**PROBLEM REQUIREMENTS**
Run through the records and show each line that includes the string "Glutamate".

**DATA FOR THIS TASK**
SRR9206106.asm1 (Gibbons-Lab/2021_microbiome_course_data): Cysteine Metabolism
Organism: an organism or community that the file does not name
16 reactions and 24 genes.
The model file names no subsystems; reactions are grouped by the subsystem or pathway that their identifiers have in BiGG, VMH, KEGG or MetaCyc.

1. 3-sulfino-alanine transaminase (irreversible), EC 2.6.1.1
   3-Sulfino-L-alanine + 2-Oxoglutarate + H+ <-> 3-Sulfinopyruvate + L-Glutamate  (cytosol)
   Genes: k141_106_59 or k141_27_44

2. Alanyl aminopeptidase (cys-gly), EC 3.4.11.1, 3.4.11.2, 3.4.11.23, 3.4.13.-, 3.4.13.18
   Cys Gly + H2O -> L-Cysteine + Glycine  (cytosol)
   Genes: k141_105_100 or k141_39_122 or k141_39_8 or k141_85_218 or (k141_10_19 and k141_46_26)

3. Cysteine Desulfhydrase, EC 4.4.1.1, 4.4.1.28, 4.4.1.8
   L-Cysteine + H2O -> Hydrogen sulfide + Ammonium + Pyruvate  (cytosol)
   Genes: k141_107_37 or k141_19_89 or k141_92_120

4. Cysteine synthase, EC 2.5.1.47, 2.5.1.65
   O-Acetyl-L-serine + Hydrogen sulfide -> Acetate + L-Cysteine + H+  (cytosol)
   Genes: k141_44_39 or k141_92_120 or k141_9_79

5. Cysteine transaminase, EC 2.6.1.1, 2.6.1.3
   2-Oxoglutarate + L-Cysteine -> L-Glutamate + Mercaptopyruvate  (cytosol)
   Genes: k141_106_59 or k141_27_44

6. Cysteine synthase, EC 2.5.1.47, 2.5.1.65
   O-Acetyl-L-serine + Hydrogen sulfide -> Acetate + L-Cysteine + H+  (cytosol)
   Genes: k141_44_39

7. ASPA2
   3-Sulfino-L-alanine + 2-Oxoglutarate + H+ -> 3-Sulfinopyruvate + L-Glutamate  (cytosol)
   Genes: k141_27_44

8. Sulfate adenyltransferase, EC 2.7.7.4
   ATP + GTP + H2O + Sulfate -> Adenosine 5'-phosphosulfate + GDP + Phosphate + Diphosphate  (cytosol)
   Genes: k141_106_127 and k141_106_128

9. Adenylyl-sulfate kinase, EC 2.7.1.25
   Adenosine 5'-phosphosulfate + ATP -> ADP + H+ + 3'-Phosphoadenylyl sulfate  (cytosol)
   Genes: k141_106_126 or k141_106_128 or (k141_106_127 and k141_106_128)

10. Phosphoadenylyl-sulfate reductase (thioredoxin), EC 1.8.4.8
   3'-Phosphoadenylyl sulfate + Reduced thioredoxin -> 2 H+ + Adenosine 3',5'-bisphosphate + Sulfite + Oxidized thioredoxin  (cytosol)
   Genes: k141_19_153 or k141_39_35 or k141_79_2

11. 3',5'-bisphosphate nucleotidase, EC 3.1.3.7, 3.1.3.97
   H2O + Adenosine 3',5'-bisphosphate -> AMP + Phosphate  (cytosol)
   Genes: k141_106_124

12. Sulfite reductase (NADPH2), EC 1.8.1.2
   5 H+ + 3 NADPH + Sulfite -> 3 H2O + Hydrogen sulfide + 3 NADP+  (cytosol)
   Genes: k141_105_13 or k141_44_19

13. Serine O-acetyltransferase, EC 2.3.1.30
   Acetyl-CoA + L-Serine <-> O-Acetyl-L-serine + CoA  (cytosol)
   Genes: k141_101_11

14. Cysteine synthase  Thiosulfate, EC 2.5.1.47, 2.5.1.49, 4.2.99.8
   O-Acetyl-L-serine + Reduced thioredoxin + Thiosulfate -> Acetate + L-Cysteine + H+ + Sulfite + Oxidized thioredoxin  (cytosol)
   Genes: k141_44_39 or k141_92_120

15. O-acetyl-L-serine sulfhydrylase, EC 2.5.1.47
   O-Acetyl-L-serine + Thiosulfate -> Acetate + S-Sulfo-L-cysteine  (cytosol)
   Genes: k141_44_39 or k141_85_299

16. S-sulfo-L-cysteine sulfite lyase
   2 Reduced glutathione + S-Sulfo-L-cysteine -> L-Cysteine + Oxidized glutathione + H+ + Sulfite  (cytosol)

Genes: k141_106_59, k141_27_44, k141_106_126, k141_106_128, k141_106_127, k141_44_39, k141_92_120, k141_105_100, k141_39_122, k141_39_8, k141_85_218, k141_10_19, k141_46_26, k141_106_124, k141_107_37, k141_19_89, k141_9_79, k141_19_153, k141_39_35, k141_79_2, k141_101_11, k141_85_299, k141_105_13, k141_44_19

**EXERCISE RESPONSE**
   3-Sulfino-L-alanine + 2-Oxoglutarate + H+ <-> 3-Sulfinopyruvate + L-Glutamate  (cytosol)
   2-Oxoglutarate + L-Cysteine -> L-Glutamate + Mercaptopyruvate  (cytosol)
   3-Sulfino-L-alanine + 2-Oxoglutarate + H+ -> 3-Sulfinopyruvate + L-Glutamate  (cytosol)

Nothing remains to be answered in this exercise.